As a refugee from the Wimmera plains, addicted ever since to wide open spaces with spare topography, I have been particularly interested in the concepts or genres of Place / Sense of Place / Landscape / Ecopoetry / Nature Writing and in recent years I have spent a lot of time reading and trying to write myself into both real and imaginary places. I really like your term 'topographical' writing. It invites a range of metaphors and carries so far no hint of cliche.
Is part of the problem, in tackling the issue of 'place', the term itself? My recent ventures into the field of Ecopoetry [see August blog, Mary Oliver's Sunflowers on
/The Edge_Collective/edge_pages/edge_blog11.html] have me questioning the whole process of labeling. Of course many poems labeled as eco or nature poetry have been wonderful explorations of ecology/nature, but then so have many others. As Susan Fealy's comments suggest [see Placing Petra White, "comments"], don't all poems assume the existence of a place created by the poet?
There may well be a gender aspect to consider here too in relation to outwardness/interiority, but there certainly are male poets who tend towards interiority on occasions. For example, in Songs My Mother Taught Me by John Koethe, are the lines :
"The place endures, unmindful and unseen / Until its very absence comes to seem a shape / That seems to stand for something // Why can't the unseen world - the real world - / Be like the aspects of a place that one remembers? / (....) why can't we believe in some imaginary realm / beyond belief, in which all time seems equal / and without the space between the way things are / and how they merely seem?
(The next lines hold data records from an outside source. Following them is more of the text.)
Gene set: A549 SB431542 10NM 24H
Species: Homo sapiens
Database: Enrichr library Sciplex Drug Perturbation Signatures 2025
Set type: genes differentially expressed after treatment with a drug or compound
Resource: https://jaspar.elixir.no/

Up-regulated or higher (499):
AARSD1, ABCC2, ABCD3, ABRAXAS2, ABTB3, ACACA, ACACB, ACLY, ACTN4, ADAM15, ADAM17, ADAM9, ADD1, ADISSP, AFG2A, AGO1, AGR2, AGTRAP, AK1, AKAP9, AKR1B1, AKR1B10, AKR1C1, ALDH3A1, AMIGO2,
ANAPC1, ANAPC10, ANKFY1, ANKIB1, ANKRD12, ANKRD16, ANKRD17, ANKRD28, ANXA1, ANXA2, ARFGEF2, ARHGAP11B, ARHGAP17, ARHGAP21, ARID1B, ASAP1, ASAP2, ASPH, ATAD5, ATL2, ATP5MC3, ATP6V0A1, ATP9B, ATRX, ATXN1,
ATXN7L1, B9D1, BASP1, BBX, BCAS1, BCL2L1, BICC1, BICD1, BLM, BLTP1, BLTP3B, BLVRB, BMP1, BOD1L1, BRCA1, BRD4, BRWD3, BSG, BTBD1, BTBD2, C1GALT1, CA12, CADPS2, CALU, CAND1,
CAPN2, CASK, CBX5, CCDC137, CCDC138, CCDC14, CCNL1, CCSER2, CCT7, CD44, CDC42BPA, CDKAL1, CELF1, CEP112, CEP128, CEP350, CEP85, CHCHD3, CHORDC1, CHST11, CKAP4, CLTC, CLUH, CMC1, CNOT4,
CNTN1, COA1, COPG1, COX8A, CPLX2, CREB1, CSGALNACT1, CST3, CSTPP1, CTBP2, CUEDC1, CUL3, CYB5R3, CYRIB, DCAF7, DDHD1, DDR1, DDX27, DDX46, DENND5B, DGKD, DHX29, DIAPH1, DIS3L2, DLG1,
DNAJC9, DNM1, DNM1L, DOCK7, DPY19L3, DPYSL2, DSCAM, DSG2, DST, DTL, ECE1, ECT2, EEA1, EFTUD2, EIF3D, EIF4G1, EIF4G3, ELMO1, ELOVL6, ENO1, EPHX1, EPN1, EPRS1, ERBIN, ERC1,
ERGIC1, ETV6, EVA1C, EXT1, EYA3, EZH2, FADS2, FAF1, FANCA, FANCI, FANCL, FBXL17, FBXO16, FBXO34, FCHSD2, FER, FEZ2, FGD6, FGFR1, FLNA, FTL, G3BP1, GALNT14, GALNT18, GAPDH,
GART, GFOD1, GLG1, GLI2, GLIS3, GMCL1, GMPS, GNB1, GNPDA1, GPC6, GPHN, GPR108, GPRC5A, GPS1, GYG2, HAUS6, HCFC1, HDLBP, HECTD1, HIF1A, HIPK2, HLTF, HMGCS1, HNF4G, HOMER2,
HPCAL1, HSP90AA1, HSP90AB1, HSP90B1, HSPH1, HUWE1, IFT54, IGF2BP1, INF2, INTS2, INVS, IPO9, IQGAP2, ISG20L2, ITGAE, ITGB1, IWS1, JAK1, JAK2, KATNBL1, KDELR1, KIF18B, KIF23, KPNA2, KPNA3,
KRCC1, KRT18, KRT7, KRT8, KRT81, KTN1, LAMP1, LDHA, LDHB, LIMD1, LIMS1, LMF2, LOC112694756, LPP, LRIF1, LSG1, LURAP1L, LYST, MACROD1, MAD1L1, MAP3K1, MAP3K2, MAPKAP1, MAST4, MAVS,
MBNL1, MCM4, MDM4, MELK, METTL2B, MGST1, MITF, MLH1, MMP7, MORC4, MPZ, MPZL1, MRPL24, MRPL3, MRTFB, MTPN, MTUS1, MVP, MYBBP1A, MYCBP2, MYEOV, MYH10, MYO9A, MYRF, NAA25,
NAA50, NAT10, NBEAL1, NBPF12, NCOA6, NDUFA10, NEDD4L, NEDD9, NFIA, NHP2, NIN, NMT1, NOL10, NOL11, NOLC1, NPRL3, NR3C1, NRCAM, NRDC, NRG2, NSRP1, NTRK3, NUBP2, NUP160, ODR4,
OSBPL8, OSBPL9, P4HB, PA2G4, PAK1IP1, PALS2, PANK3, PARPBP, PATJ, PCLAF, PCNA, PDE3A, PDE7B, PDGFD, PDIA6, PDS5A, PDZD8, PERP, PEX14, PGP, PHIP, PI4KA, PIBF1, PIP4K2A, PIR,
PKM, PKP4, PLCE1, PLEC, PLSCR4, PNISR, PNPT1, POLK, POLR1A, POTEF, PPFIA1, PPIB, PPP1R10, PRDX4, PRKAR2A, PRKDC, PRPF40A, PSMA7, PSMD11, PSMD8, PTMS, PTPRM, PUS7, RAB10, RAB11FIP1,
RAD21, RAI14, RASA2, RBBP6, RBFOX3, RBM15, RBM20, RBMS1, RDH11, RFC2, RFWD3, RHOA, RNF168, RNF216, RNF40, RPL18, RPLP0, RPLP1, RPLP2, RPN1, RPN2, RPRD1A, RPS17, RPS21, RPS27A,
RPS29, RPS4X, RRBP1, RRP7A, RSPO3, RSRP1, RTN4RL2, S100A10, S100A4, S100A6, SANBR, SBF2, SCAF11, SCAMP2, SCARB2, SCD, SDC1, SEM1, SEMA3C, SEPTIN6, SERBP1, SFT2D2, SGCE, SLC10A7, SLC19A1,
SLC35D2, SLC38A10, SLC6A6, SLC7A5, SLK, SMAD6, SMC3, SNAPC1, SNRPA1, SNRPB, SNX24, SNX5, SPAST, SPATS2L, SPECC1, SPTBN1, SPTBN2, SRGAP2, SRPK1, SSR2, STAMBP, STARD9, STAT1, STT3B, STUB1,
STX2, SUPT16H, SYNJ2BP, SYNM, SYTL2, TASP1, TBC1D14, TBC1D22A, TBC1D5, TBK1, TCF7L2, TEP1, TGFB2, TIMELESS, TIMM50, TK1, TKT, TLE1, TLE4, TMEM248, TMSB10, TMTC2, TNFRSF21, TNPO1, TOM1L2,
TOMM40, TOPBP1, TPM3, TPR, TPST1, TRIO, TRIP11, TRPM7, TSC2, TSLIG1, TTF2, TTLL10, TTLL4, TUBA1B, TUBGCP5, TXLNG, U2SURP, UBE2H, UBE2J1, UBE2L3, UBE2R2, UBL4A, UBTF, USP37, USP47,
VKORC1L1, VRK2, VTI1A, WASHC5, WDHD1, WDR59, WDR62, WDR72, WWC1, WWOX, WWTR1, XIAP, XRCC6, YWHAE, ZBTB38, ZC3H3, ZFYVE28, ZNF146, ZNF280D, ZNF281, ZNF746, ZNF75A, ZRANB3, ZSWIM6

Down-regulated or lower (498):
AARS1, ABCC3, ABCF2, ABHD12, ABHD2, ACAD10, ACADVL, ACBD6, ACSL3, ADAMTS10, ADGRV1, AEBP2, AFF1, AFTPH, AGAP1, AHCYL1, AKAP10, AKR1C2, AKR1C3, ALDH1A1, ALG8, ANKH, ANKRD52, APP, APPBP2,
AQR, ARHGAP26, ARHGAP5, ARHGEF28, ARID1A, ARID4B, ARIH1, ASCC1, ASCC3, ASPM, ATAD2B, ATG7, ATP1B3, ATP2A2, ATXN2, ATXN3, AUTS2, B4GALT1, BAIAP2L1, BCAS3, BIRC6, BMPR1B, BMPR2, BRD10, BTBD9,
BTN3A3, C1QBP, C2CD3, CAB39, CACNA2D1, CACNB2, CADM2, CALD1, CALM2, CAMK2D, CAPNS1, CBFB, CBR4, CCAR1, CCDC91, CD81, CDK5RAP2, CDS2, CEACAM6, CENPO, CEP85L, CFAP44, CFH, CFLAR, CLIP1,
CLSTN1, CLU, CMTM4, CNKSR3, CNNM1, CNOT1, CNTNAP3B, COL5A2, COP1, CP, CPNE8, CRIM1, CSNK2A2, CUX1, CYP24A1, CYTH1, DCAF5, DDX56, DENND5A, DHRS3, DIAPH2, DIP2B, DNAAF9, DNAH14, DNAJC1,
DNAJC5, DNMBP, DOCK10, DOCK9, DYNC1H1, ECH1, EEF2, EEIG1, EGFR, EHBP1, EIF2AK2, EIF3K, EIF4G2, ELF2, EPB41, EPC1, EPS15, EPS8, ESYT2, ETFA, EZR, FAM107B, FAM168B, FAM193A, FAM219A,
FBXO17, FBXW7, FGB, FGD4, FILIP1, FLVCR1, FMNL2, FN1, FNBP1, FNDC3B, FOSB, FOXJ3, FOXN2, FOXP1, FRMD3, FYCO1, G3BP2, GALNT15, GANAB, GAPVD1, GARRE1, GATAD2A, GATAD2B, GBE1, GCC2,
GDNF, GGA3, GLS2, GMDS, GNAI3, GNAS, GNB5, GOLGA2, GOLGA4, GOLM1, GPCPD1, GPR107, GPRIN3, GRAMD1A, GRAMD1B, GTF2IRD1, HACD2, HADHA, HEATR1, HECW1, HGD, HGSNAT, HIP1, HIPK3, HM13,
HNF1A, HNRNPF, HNRNPLL, HNRNPUL1, HSPD1, IGF2BP3, ILRUN, IP6K2, IPO7, IQGAP1, IRS2, ITCH, ITFG2, ITGA3, ITGAV, JMJD1C, KANK1, KANSL1, KCMF1, KDM2A, KDM4C, KDM5B, KIAA0319L, KIF11, KIF13A,
KIF13B, KIF1B, KIFC3, KLF3, KLHDC10, KMT2A, KMT2C, KMT5B, KYNU, L2HGDH, LAMB1, LARGE1, LARP1, LARP4B, LDAH, LDLRAD4, LGSN, LINGO2, LMCD1, LPGAT1, LRBA, LRMDA, LRP8, LSM14A, LTBP1,
LUC7L3, LYN, MACF1, MAGI3, MAML2, MAP1B, MAP3K3, MAP3K5, MAP3K8, MAP4K4, MAP7, MAPK1, MAPK1IP1L, MARCHF7, MARK3, MBD5, MCU, MDM2, MED13, MEGF9, METAP2, MGLL, MINDY2, MKLN1, MLLT3,
MLPH, MLXIP, MMAB, MORF4L1, MPG, MSRB3, MTCH2, MTDH, MUC5AC, MUC5B, MUSK, MYADM, MYO10, MYO15B, MYO1B, MYO1E, NBEA, NBR1, NCAPG, NCOA2, NCOR2, NDRG3, NDUFS1, NEDD4, NEK9,
NF1, NFAT5, NFE2L2, NHSL3, NONO, NPM1, NQO1, NR1D2, NR4A1, NR4A2, NRAS, NRG1, NRP1, NSD1, NSD3, NTN4, NUFIP2, NUP210, NVL, OLA1, OPHN1, OSMR, PABPC1, PALLD, PAPOLA,
PAPPA, PCBD1, PCNX2, PCSK5, PDE1C, PDE4B, PDE4D, PDE8B, PDXK, PER2, PHF14, PHF21A, PHF3, PHLPP2, PIP5K1A, PKN2, PLCB1, PLOD2, PMEPA1, POU2F1, PPARG, PPIG, PPM1D, PPP2CB, PPP2R5A,
PPP3CA, PPP3CC, PPP4R3A, PRELID2, PRKCA, PRKCE, PRKCSH, PRPF8, PRRC2C, PSD3, PSMB5, PSPC1, PTBP2, PTGR1, PTK2, PTP4A1, PTP4A2, PTPN12, PTPRK, PTPRS, PTRH2, PUM2, PYGO1, R3HDM2, RAB1A,
RABGAP1, RAP1B, RAP1GAP2, RARRES1, RASAL2, RBM3, RBM33, RBM6, RC3H2, RESF1, REV3L, RFX3, RHEB, RHOC, RHPN2, RMND5A, RNASE3, RNASEK, RNF149, RNF213, RORA, RPH3AL, RPL12, RPL13A, RPL23A,
RPL30, RPL37, RPL5, RPL8, RPS13, RPS27L, RREB1, RUFY1, SENP6, SEPTIN7, SETBP1, SETD2, SETX, SFXN5, SH3RF1, SHANK2, SIDT1, SIK3, SIL1, SKIL, SLC12A2, SLC25A2, SLC2A13, SLC38A1, SLC39A11,
SLC4A7, SLC7A11, SLTM, SMG9, SMIM14, SMOX, SMYD3, SNTB2, SNX25, SON, SRGAP1, SRRM2, SSH2, ST3GAL3, ST3GAL5, STAT5B, STIP1, STK38, STRN3, STX5, SUZ12, SYAP1, SYNE2, SYNJ2, TACC2,
TAF1, TAF1B, TANC1, TANC2, TANK, TBCA, TBL1X, TC2N, TEAD1, TENT2, TFCP2, TFPI, TGFBR3, TGIF1, TGOLN2, THOC2, THSD4, TJP1, TLK1, TLK2, TMCC1, TMED10, TMED3, TMEM117, TMEM156,
TMEM41B, TMEM65, TMOD3, TNRC18, TNRC6B, TNS3, TOP1, TP63, TPM4, TPT1, TRIM33, TRIM37, TRIP12, TSG101, TSPAN14, TTC28, TXN2, TXNRD1, UACA, UBAC2, UBAP2, UBE2D2, UBE3C, UGDH, UNK,
USP32, VGLL4, VIM, VMP1, VPS13B, VPS53, WASL, WDR20, WDR33, WDR35, WDR70, WIPF2, XPNPEP3, YWHAQ, YWHAZ, ZBTB20, ZCCHC7, ZMIZ1, ZMYM2, ZMYM4, ZNF124, ZNF644, ZSWIM7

In which the minor, / incidental shapes that meant the world to me - are real too? / Suppose that time were nothing but erasure / And that years were just whatever one had lost."
Each section of T.S. Eliot's Four Quartets is named for a particular place; also, at the beginning of Chris Wallace-Crabbe's wonderful, unsettling poem, The Rescue Will Not Take Place, are these lines :
"What do we live for? / We sort of know but / Can't quite put a name to the something which is / slipping away beneath us more - or maybe / Less - all the time, like a dream which won't / Disclose what it's deeply about but / Permeates a ripe summer day with / Its pauses and precedents..."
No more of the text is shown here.